#### [The problem]
Quote the entries that follow exactly, leaving none out.

[Dataset excerpts]
Biosynthesis of unsaturated fatty acids
- 3-Oxostearoyl-CoA + NADPH + H+ <-> 3-Hydroxystearoyl-CoA + NADP in the cytosol. rxn07573 (EC 1.1.1.-), encoded by spx:SPG_0723 or spd:SPD_0384.

base-degraded thiamine salvage
- NH3 + Toxopyrimidine -> (4-amino-2-methylpyrimidin-5-yl)methanaminium + H2O + H+ in the cytosol. 4-amino-5-aminomethyl-2-methylpyrimidine aminohydrolase (EC 3.5.99.2), encoded by spd:SPD_0628 or spd:SPD_0622.

Arachidonic acid metabolism
- 15(S)-HPETE + 2 GSH -> Oxidized glutathione + 15(S)-HETE + H2O in the cytosol. Glutathione: 15-HPETE oxidoreductase (EC 1.11.1.9), encoded by spd:SPD_0286 or hyz:AXW84_14840 or cjt:EG359_03770.
- 5(S)-HPETE + 2 GSH -> 5-HETE + H2O + Oxidized glutathione in the cytosol. Glutathione: 5-HPETE oxidoreductase (EC 1.11.1.9), encoded by spd:SPD_0286 or hyz:AXW84_14840 or cjt:EG359_03770.

pyruvate fermentation to acetate and lactate I
- NAD + CoA + Pyruvate <-> Acetyl-CoA + NADH + CO2 in the cytosol. Pyruvate Dehydrogenase (EC 1.2.1.-, 1.2.1.M10, 1.2.4.1), encoded by sne:SPN23F10660 or spn:SP_1163 or spn:SP_1164 or spp:SPP_1204.

Polyketide sugar unit biosynthesis
- dTDP-3-amino-3,4,6-trideoxy-alpha-D-glucose + 2 S-Adenosyl-L-methionine -> dTDP-alpha-D-desosamine + 2 S-Adenosyl-homocysteine + 2 H+ in the cytosol. S-Adenosyl-L-Methionine:Dtdp-3-Amino-3,4,6-Trideoxy-Alpha-D-Glucopyranose 3-N,N-Dimethyltransferase (EC 2.1.1.234), encoded by sen:SACE_0718.

glycerol degradation V
- Glycerone + Phosphoenolpyruvate -> Pyruvate + Glycerone-phosphate in the cytosol. Phosphoenolpyruvate:glycerone phosphotransferase (EC 2.7.1.121), encoded by spx:SPG_1072 or mpro:BJP34_00205 or parr:EOJ32_14045 or cai:Caci_1098 or alf:CFBP5473_16445.

Lipoic acid metabolism
- (R)-Lipoic acid + ATP -> PPi + Lipoyl-AMP in the cytosol. ATP:lipoate adenylyltransferase (EC 2.7.7.63), encoded by spx:SPG_1061.
- Lipoyl-AMP + Apoprotein <-> Protein N6-(lipoyl)lysine + AMP + 2 H+ in the cytosol. rxn07585 (EC 2.7.7.63), encoded by spx:SPG_1061.

Taurine and hypotaurine metabolism
- Phosphate + Acetyl-CoA <-> CoA + Acetylphosphate in the cytosol. Acetyl-Coa:Phosphate Acetyltransferase (EC 2.3.1.8), encoded by fop:FNB79_15840 or spn:SP_1100.
- ATP + Acetate <-> ADP + Acetylphosphate in the cytosol. Acetate Kinase (Ec:2.7.2.1) (EC 2.7.2.15), encoded by achr:C2U31_11105 or sni:INV104_17610.

Glycosphingolipid biosynthesis - ganglio series
- GM2 + H2O <-> GM3 + N-Acetyl-beta-D-galactosamine in the cytosol. N-Acetyl-D-galactosaminyl-(N-acetylneuraminyl)-D-galactosyl-D- glucosylceramide N-acetylhexosaminohydrolase (EC 3.2.1.52), encoded by spx:SPG_0062 or spd:SPD_1969 or fbe:FF125_09250 or sor:SOR_1642.

Lipopolysaccharide biosynthesis
- UDP-2,3-bis(3-hydroxytetradecanoyl)glucosamine + Lipid X <-> Lipid A disaccharide + UDP in the cytosol. Udp-2,3-Bis(3-Hydroxytetradecanoyl)Glucosamine:2,3-Bis-(3-Hydroxytetradecanoyl)-Alpha-D-Glucosaminyl-1-Phosphate 2,3-Bis(3-Hydroxytetradecanoyl)-Glucosaminyltransferase (EC 2.4.1.182), encoded by bacc:BRDCF_p905.
- KDO + CTP -> CMP-KDO + PPi + H+ in the cytosol. CTP:3-deoxy-D-manno-octulosonate cytidylyltransferase (EC 2.7.7.38), encoded by lyj:FKV23_08795.

trehalose degradation I (low osmolarity)
- H2O + Trehalose 6-phosphate <-> beta-D-Glucose + beta-D-Glucose 6-phosphate in the cytosol. R06113 (EC 3.2.1.122, 3.2.1.93), encoded by snx:SPNOXC16540.

Biosynthesis of ansamycins
- Aminofructose 6-phosphate + ribose-5-phosphate <-> Iminoerythrose 4-phosphate + Sedoheptulose7-phosphate in the cytosol. 1-deoxy-1-imino-D-erythrose 4-phosphate synthase (EC 2.2.1.1), encoded by snb:SP670_1700 or snv:SPNINV200_18440 or apv:Apar_0129 or spx:SPG_2064 or sne:SPN23F21600.

Carbon fixation in photosynthetic organisms
- D-fructose-6-phosphate + Glyceraldehyde3-phosphate <-> D-Xylulose5-phosphate + D-Erythrose4-phosphate in the cytosol. Transketolase, Putative (EC 2.2.1.1), encoded by snb:SP670_1700 or snv:SPNINV200_18440 or apv:Apar_0129 or spx:SPG_2064 or sne:SPN23F21600.
- Glycerone-phosphate + D-Erythrose4-phosphate <-> Sedoheptulose 1,7-bisphosphate in the cytosol. Sedoheptulose 1,7-Bisphosphate D-Glyceraldehyde-3-Phosphate-Lyase (EC 4.1.2.-, 4.1.2.13), encoded by spn:SP_0605.

Fatty Acid Degradation
- 1-Alcohol + NAD <-> NADH + H+ + RCHO in the cytosol. primary_alcohol:NAD+ oxidoreductase (EC 1.1.1.1, 1.1.1.71), encoded by std:SPPN_10495 or spn:SP_1855 or snx:SPNOXC19020 or spd:SPD_1834 or spn:SP_0285.
- Crotonyl-CoA + H2O <-> (S)-3-Hydroxybutyryl-CoA in the cytosol. Probable Enoyl-Coa Hydratase/Isomerase (EC 4.2.1.-, 4.2.1.17, 4.2.1.55), encoded by dex:HWD60_13890.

#### [Result of the task]
Biosynthesis of unsaturated fatty acids
- 3-Oxostearoyl-CoA + NADPH + H+ <-> 3-Hydroxystearoyl-CoA + NADP in the cytosol. rxn07573 (EC 1.1.1.-), encoded by spx:SPG_0723 or spd:SPD_0384.

base-degraded thiamine salvage
- NH3 + Toxopyrimidine -> (4-amino-2-methylpyrimidin-5-yl)methanaminium + H2O + H+ in the cytosol. 4-amino-5-aminomethyl-2-methylpyrimidine aminohydrolase (EC 3.5.99.2), encoded by spd:SPD_0628 or spd:SPD_0622.

Arachidonic acid metabolism
- 15(S)-HPETE + 2 GSH -> Oxidized glutathione + 15(S)-HETE + H2O in the cytosol. Glutathione: 15-HPETE oxidoreductase (EC 1.11.1.9), encoded by spd:SPD_0286 or hyz:AXW84_14840 or cjt:EG359_03770.
- 5(S)-HPETE + 2 GSH -> 5-HETE + H2O + Oxidized glutathione in the cytosol. Glutathione: 5-HPETE oxidoreductase (EC 1.11.1.9), encoded by spd:SPD_0286 or hyz:AXW84_14840 or cjt:EG359_03770.

pyruvate fermentation to acetate and lactate I
- NAD + CoA + Pyruvate <-> Acetyl-CoA + NADH + CO2 in the cytosol. Pyruvate Dehydrogenase (EC 1.2.1.-, 1.2.1.M10, 1.2.4.1), encoded by sne:SPN23F10660 or spn:SP_1163 or spn:SP_1164 or spp:SPP_1204.

Polyketide sugar unit biosynthesis
- dTDP-3-amino-3,4,6-trideoxy-alpha-D-glucose + 2 S-Adenosyl-L-methionine -> dTDP-alpha-D-desosamine + 2 S-Adenosyl-homocysteine + 2 H+ in the cytosol. S-Adenosyl-L-Methionine:Dtdp-3-Amino-3,4,6-Trideoxy-Alpha-D-Glucopyranose 3-N,N-Dimethyltransferase (EC 2.1.1.234), encoded by sen:SACE_0718.

glycerol degradation V
- Glycerone + Phosphoenolpyruvate -> Pyruvate + Glycerone-phosphate in the cytosol. Phosphoenolpyruvate:glycerone phosphotransferase (EC 2.7.1.121), encoded by spx:SPG_1072 or mpro:BJP34_00205 or parr:EOJ32_14045 or cai:Caci_1098 or alf:CFBP5473_16445.

Lipoic acid metabolism
- (R)-Lipoic acid + ATP -> PPi + Lipoyl-AMP in the cytosol. ATP:lipoate adenylyltransferase (EC 2.7.7.63), encoded by spx:SPG_1061.
- Lipoyl-AMP + Apoprotein <-> Protein N6-(lipoyl)lysine + AMP + 2 H+ in the cytosol. rxn07585 (EC 2.7.7.63), encoded by spx:SPG_1061.

Taurine and hypotaurine metabolism
- Phosphate + Acetyl-CoA <-> CoA + Acetylphosphate in the cytosol. Acetyl-Coa:Phosphate Acetyltransferase (EC 2.3.1.8), encoded by fop:FNB79_15840 or spn:SP_1100.
- ATP + Acetate <-> ADP + Acetylphosphate in the cytosol. Acetate Kinase (Ec:2.7.2.1) (EC 2.7.2.15), encoded by achr:C2U31_11105 or sni:INV104_17610.

Glycosphingolipid biosynthesis - ganglio series
- GM2 + H2O <-> GM3 + N-Acetyl-beta-D-galactosamine in the cytosol. N-Acetyl-D-galactosaminyl-(N-acetylneuraminyl)-D-galactosyl-D- glucosylceramide N-acetylhexosaminohydrolase (EC 3.2.1.52), encoded by spx:SPG_0062 or spd:SPD_1969 or fbe:FF125_09250 or sor:SOR_1642.

Lipopolysaccharide biosynthesis
- UDP-2,3-bis(3-hydroxytetradecanoyl)glucosamine + Lipid X <-> Lipid A disaccharide + UDP in the cytosol. Udp-2,3-Bis(3-Hydroxytetradecanoyl)Glucosamine:2,3-Bis-(3-Hydroxytetradecanoyl)-Alpha-D-Glucosaminyl-1-Phosphate 2,3-Bis(3-Hydroxytetradecanoyl)-Glucosaminyltransferase (EC 2.4.1.182), encoded by bacc:BRDCF_p905.
- KDO + CTP -> CMP-KDO + PPi + H+ in the cytosol. CTP:3-deoxy-D-manno-octulosonate cytidylyltransferase (EC 2.7.7.38), encoded by lyj:FKV23_08795.

trehalose degradation I (low osmolarity)
- H2O + Trehalose 6-phosphate <-> beta-D-Glucose + beta-D-Glucose 6-phosphate in the cytosol. R06113 (EC 3.2.1.122, 3.2.1.93), encoded by snx:SPNOXC16540.

Biosynthesis of ansamycins
- Aminofructose 6-phosphate + ribose-5-phosphate <-> Iminoerythrose 4-phosphate + Sedoheptulose7-phosphate in the cytosol. 1-deoxy-1-imino-D-erythrose 4-phosphate synthase (EC 2.2.1.1), encoded by snb:SP670_1700 or snv:SPNINV200_18440 or apv:Apar_0129 or spx:SPG_2064 or sne:SPN23F21600.

Carbon fixation in photosynthetic organisms
- D-fructose-6-phosphate + Glyceraldehyde3-phosphate <-> D-Xylulose5-phosphate + D-Erythrose4-phosphate in the cytosol. Transketolase, Putative (EC 2.2.1.1), encoded by snb:SP670_1700 or snv:SPNINV200_18440 or apv:Apar_0129 or spx:SPG_2064 or sne:SPN23F21600.
- Glycerone-phosphate + D-Erythrose4-phosphate <-> Sedoheptulose 1,7-bisphosphate in the cytosol. Sedoheptulose 1,7-Bisphosphate D-Glyceraldehyde-3-Phosphate-Lyase (EC 4.1.2.-, 4.1.2.13), encoded by spn:SP_0605.

Fatty Acid Degradation
- 1-Alcohol + NAD <-> NADH + H+ + RCHO in the cytosol. primary_alcohol:NAD+ oxidoreductase (EC 1.1.1.1, 1.1.1.71), encoded by std:SPPN_10495 or spn:SP_1855 or snx:SPNOXC19020 or spd:SPD_1834 or spn:SP_0285.
- Crotonyl-CoA + H2O <-> (S)-3-Hydroxybutyryl-CoA in the cytosol. Probable Enoyl-Coa Hydratase/Isomerase (EC 4.2.1.-, 4.2.1.17, 4.2.1.55), encoded by dex:HWD60_13890.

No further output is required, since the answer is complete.